• _Prompt_
Extract from the entries below, exactly as given, only the lines from the line containing "9. PGP(16:1(9Z)/16:1(9Z)) +" to the line containing "## References", both lines included.

Stored data entries:
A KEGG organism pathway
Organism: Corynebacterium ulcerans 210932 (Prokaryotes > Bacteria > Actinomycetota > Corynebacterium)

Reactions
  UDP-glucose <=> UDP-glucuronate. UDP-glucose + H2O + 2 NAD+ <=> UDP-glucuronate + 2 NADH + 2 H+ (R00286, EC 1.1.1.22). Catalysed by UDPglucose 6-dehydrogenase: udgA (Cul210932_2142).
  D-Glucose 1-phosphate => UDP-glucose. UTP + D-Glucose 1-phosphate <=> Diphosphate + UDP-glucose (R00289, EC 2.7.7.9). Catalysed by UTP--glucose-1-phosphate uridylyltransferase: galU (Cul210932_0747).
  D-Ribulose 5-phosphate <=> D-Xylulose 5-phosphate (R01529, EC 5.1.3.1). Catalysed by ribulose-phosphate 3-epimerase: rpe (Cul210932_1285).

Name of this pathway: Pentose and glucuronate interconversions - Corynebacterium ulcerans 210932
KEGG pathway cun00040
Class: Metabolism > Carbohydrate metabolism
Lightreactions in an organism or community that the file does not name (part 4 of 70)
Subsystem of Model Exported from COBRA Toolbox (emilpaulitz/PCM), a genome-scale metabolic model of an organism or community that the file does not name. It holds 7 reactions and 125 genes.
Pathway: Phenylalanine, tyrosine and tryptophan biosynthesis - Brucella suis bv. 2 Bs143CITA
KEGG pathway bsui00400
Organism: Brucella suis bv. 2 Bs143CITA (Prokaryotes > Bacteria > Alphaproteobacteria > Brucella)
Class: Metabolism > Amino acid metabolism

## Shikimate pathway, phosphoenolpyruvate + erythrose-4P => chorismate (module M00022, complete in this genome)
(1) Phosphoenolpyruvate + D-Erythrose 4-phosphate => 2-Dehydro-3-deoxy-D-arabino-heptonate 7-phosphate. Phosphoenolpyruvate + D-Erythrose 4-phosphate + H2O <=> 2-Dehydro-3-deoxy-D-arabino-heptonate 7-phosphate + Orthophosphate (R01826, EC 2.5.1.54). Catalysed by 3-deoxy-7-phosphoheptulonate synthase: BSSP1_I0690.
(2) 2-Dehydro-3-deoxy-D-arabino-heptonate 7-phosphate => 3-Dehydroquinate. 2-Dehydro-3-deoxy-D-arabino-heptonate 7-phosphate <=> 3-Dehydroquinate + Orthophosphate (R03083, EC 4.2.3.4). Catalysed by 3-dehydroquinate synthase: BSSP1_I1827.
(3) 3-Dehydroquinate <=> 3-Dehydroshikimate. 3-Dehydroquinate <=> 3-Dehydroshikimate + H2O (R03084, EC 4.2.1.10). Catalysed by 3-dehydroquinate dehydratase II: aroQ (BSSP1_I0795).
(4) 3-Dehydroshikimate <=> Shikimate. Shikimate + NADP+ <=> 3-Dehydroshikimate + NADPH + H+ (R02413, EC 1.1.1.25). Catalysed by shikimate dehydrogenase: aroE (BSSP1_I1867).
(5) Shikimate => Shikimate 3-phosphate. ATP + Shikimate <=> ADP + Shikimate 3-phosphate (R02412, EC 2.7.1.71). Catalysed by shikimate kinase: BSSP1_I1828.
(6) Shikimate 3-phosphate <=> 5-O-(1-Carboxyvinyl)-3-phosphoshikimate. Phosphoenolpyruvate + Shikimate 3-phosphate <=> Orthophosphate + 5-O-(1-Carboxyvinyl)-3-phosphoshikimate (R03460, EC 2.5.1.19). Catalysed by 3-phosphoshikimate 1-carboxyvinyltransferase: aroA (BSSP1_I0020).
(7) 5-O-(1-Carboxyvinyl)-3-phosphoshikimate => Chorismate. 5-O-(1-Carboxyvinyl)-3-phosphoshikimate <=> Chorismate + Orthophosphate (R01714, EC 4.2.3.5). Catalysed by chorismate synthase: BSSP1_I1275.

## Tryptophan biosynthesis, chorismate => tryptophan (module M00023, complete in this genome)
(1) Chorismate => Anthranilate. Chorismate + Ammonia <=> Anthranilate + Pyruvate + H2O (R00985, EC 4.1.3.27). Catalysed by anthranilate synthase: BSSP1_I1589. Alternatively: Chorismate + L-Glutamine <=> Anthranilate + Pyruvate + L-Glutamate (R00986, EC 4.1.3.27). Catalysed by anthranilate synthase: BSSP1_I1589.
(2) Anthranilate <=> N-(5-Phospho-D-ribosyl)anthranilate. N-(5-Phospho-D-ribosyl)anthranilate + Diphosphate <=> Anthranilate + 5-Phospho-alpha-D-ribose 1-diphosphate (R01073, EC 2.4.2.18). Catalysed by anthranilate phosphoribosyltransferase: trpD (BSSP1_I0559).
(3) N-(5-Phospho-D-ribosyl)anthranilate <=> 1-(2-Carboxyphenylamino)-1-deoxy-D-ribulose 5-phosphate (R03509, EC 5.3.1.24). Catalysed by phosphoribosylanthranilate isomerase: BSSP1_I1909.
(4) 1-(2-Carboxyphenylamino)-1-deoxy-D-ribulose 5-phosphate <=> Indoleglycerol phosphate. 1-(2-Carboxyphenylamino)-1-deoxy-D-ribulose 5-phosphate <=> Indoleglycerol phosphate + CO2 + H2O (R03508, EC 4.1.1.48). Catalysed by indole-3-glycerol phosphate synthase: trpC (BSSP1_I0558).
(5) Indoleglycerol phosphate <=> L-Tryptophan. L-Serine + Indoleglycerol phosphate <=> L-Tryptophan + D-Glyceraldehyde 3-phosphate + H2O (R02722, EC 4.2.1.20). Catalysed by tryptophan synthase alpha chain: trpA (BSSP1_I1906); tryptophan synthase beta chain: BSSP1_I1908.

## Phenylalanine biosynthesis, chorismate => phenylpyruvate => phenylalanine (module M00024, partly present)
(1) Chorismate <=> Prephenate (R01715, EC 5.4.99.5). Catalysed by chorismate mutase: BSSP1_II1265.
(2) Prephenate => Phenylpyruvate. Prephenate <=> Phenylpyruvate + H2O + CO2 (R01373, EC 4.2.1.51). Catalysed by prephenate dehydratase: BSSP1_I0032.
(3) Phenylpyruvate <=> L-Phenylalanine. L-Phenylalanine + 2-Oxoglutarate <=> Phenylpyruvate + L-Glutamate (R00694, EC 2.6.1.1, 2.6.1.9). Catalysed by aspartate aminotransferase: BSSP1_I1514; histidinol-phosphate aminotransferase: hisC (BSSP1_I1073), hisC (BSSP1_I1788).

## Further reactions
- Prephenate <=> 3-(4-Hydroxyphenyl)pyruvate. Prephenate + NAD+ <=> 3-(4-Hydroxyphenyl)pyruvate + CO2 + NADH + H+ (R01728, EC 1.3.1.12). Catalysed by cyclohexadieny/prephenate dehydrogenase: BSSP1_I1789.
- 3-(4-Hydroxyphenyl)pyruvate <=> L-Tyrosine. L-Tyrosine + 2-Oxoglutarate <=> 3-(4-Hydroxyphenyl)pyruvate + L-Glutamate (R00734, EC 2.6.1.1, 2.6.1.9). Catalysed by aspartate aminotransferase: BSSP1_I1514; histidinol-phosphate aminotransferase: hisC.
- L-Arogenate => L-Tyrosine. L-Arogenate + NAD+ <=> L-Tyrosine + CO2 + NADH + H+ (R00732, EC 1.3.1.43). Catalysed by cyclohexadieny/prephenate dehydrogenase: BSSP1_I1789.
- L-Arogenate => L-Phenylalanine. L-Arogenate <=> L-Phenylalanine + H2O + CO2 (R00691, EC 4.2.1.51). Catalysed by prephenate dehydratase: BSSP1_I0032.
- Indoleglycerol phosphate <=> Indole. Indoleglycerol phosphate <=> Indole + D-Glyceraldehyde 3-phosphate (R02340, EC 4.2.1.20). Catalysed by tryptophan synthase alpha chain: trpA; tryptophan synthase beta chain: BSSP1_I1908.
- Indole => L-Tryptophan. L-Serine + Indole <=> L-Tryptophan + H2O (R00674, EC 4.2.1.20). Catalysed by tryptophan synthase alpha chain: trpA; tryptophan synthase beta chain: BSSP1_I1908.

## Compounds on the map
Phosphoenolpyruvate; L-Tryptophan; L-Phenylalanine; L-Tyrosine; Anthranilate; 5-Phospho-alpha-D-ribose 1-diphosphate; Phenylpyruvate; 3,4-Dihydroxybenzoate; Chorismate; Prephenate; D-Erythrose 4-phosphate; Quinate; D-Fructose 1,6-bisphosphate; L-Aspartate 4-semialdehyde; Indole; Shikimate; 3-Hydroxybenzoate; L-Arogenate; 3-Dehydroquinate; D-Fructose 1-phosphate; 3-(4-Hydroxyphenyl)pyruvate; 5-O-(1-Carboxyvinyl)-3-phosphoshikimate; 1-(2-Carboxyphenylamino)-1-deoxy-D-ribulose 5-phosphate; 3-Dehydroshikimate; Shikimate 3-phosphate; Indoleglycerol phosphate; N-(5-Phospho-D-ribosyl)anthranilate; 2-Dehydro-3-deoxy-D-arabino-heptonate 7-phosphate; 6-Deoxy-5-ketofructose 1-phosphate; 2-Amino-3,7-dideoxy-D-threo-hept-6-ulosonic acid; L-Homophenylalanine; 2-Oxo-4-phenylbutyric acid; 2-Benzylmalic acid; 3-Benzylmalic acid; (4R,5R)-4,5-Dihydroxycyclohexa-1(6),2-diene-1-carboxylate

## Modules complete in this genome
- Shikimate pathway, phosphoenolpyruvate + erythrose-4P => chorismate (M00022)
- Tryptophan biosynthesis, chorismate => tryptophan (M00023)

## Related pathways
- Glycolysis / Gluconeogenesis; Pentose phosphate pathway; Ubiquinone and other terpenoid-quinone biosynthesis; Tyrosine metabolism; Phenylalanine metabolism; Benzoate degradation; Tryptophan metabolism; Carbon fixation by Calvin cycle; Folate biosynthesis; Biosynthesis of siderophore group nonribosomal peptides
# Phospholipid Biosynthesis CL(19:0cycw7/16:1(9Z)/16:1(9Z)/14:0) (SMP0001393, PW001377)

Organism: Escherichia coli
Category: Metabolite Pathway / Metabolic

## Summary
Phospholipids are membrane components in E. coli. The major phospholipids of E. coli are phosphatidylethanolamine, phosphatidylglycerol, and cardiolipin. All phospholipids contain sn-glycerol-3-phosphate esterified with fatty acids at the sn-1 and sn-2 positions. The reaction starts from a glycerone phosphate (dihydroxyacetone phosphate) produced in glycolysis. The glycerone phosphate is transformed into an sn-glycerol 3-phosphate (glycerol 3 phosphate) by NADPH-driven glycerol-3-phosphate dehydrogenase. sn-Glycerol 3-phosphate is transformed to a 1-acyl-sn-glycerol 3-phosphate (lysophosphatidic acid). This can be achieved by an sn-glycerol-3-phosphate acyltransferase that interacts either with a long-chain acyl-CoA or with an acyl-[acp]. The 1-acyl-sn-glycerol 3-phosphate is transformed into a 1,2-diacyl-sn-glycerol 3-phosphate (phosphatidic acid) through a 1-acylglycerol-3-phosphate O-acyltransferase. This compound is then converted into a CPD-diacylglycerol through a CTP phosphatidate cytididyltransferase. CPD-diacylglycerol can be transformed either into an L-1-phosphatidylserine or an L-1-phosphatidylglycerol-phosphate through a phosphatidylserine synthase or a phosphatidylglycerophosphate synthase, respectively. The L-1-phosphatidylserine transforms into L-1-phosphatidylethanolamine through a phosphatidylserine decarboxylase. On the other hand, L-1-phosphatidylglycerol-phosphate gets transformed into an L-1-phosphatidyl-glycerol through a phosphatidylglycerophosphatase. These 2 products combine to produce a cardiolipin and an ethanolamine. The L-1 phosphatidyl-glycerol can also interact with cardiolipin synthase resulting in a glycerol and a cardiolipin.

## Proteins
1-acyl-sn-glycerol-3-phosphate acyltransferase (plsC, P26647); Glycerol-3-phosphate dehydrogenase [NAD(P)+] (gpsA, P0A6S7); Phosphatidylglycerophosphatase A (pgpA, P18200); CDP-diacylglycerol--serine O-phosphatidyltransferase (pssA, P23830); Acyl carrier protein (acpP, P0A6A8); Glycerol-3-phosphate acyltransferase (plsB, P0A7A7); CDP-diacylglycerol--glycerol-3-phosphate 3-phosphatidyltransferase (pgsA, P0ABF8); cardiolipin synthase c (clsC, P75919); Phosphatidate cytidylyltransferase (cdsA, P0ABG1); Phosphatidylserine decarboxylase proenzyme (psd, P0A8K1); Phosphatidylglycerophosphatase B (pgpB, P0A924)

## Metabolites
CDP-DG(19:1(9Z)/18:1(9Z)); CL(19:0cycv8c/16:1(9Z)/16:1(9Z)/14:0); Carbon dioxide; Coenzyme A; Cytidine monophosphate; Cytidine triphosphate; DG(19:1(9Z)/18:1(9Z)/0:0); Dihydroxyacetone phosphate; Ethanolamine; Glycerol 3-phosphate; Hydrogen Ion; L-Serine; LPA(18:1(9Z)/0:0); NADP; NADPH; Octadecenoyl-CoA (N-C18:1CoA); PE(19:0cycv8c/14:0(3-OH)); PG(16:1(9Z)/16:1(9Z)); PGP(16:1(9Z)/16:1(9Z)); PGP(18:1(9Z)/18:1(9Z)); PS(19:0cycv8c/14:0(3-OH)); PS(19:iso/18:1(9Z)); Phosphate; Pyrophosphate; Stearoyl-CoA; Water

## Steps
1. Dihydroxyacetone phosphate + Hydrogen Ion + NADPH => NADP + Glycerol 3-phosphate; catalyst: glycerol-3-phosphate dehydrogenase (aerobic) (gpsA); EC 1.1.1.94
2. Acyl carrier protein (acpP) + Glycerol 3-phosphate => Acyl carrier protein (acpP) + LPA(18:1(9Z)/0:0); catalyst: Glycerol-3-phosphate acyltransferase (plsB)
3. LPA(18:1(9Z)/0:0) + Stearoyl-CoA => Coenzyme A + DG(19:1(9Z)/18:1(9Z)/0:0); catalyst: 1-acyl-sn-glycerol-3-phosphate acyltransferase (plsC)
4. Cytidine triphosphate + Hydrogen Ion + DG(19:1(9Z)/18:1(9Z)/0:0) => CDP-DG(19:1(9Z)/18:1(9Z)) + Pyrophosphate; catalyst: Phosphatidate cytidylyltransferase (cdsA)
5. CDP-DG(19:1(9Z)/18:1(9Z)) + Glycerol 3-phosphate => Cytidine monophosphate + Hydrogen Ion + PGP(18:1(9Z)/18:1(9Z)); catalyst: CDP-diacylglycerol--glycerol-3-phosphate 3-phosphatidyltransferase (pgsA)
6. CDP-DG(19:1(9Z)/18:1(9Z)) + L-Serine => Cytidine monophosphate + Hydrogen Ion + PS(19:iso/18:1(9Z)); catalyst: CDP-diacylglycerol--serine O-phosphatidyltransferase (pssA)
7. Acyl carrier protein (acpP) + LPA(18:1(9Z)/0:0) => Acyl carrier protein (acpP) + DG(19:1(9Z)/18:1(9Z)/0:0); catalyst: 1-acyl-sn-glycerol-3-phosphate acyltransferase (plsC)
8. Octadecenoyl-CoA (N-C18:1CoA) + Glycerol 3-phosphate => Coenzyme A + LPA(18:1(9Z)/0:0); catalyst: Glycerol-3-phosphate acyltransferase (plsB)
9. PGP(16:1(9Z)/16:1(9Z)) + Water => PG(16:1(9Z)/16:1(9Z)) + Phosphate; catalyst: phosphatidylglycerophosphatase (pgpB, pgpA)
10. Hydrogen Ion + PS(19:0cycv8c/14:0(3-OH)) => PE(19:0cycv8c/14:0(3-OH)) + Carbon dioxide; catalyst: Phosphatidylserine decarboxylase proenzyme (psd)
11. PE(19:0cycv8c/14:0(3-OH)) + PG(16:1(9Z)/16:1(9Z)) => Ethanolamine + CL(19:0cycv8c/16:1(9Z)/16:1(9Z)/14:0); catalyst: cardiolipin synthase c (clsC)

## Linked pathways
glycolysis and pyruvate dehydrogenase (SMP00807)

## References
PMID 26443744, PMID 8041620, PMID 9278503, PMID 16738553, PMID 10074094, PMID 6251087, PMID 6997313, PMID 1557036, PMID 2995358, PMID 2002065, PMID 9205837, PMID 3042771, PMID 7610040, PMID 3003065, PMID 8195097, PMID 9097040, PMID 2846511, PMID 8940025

• _Solution to this task_
9. PGP(16:1(9Z)/16:1(9Z)) + Water => PG(16:1(9Z)/16:1(9Z)) + Phosphate; catalyst: phosphatidylglycerophosphatase (pgpB, pgpA)
10. Hydrogen Ion + PS(19:0cycv8c/14:0(3-OH)) => PE(19:0cycv8c/14:0(3-OH)) + Carbon dioxide; catalyst: Phosphatidylserine decarboxylase proenzyme (psd)
11. PE(19:0cycv8c/14:0(3-OH)) + PG(16:1(9Z)/16:1(9Z)) => Ethanolamine + CL(19:0cycv8c/16:1(9Z)/16:1(9Z)/14:0); catalyst: cardiolipin synthase c (clsC)

## Linked pathways
glycolysis and pyruvate dehydrogenase (SMP00807)

## References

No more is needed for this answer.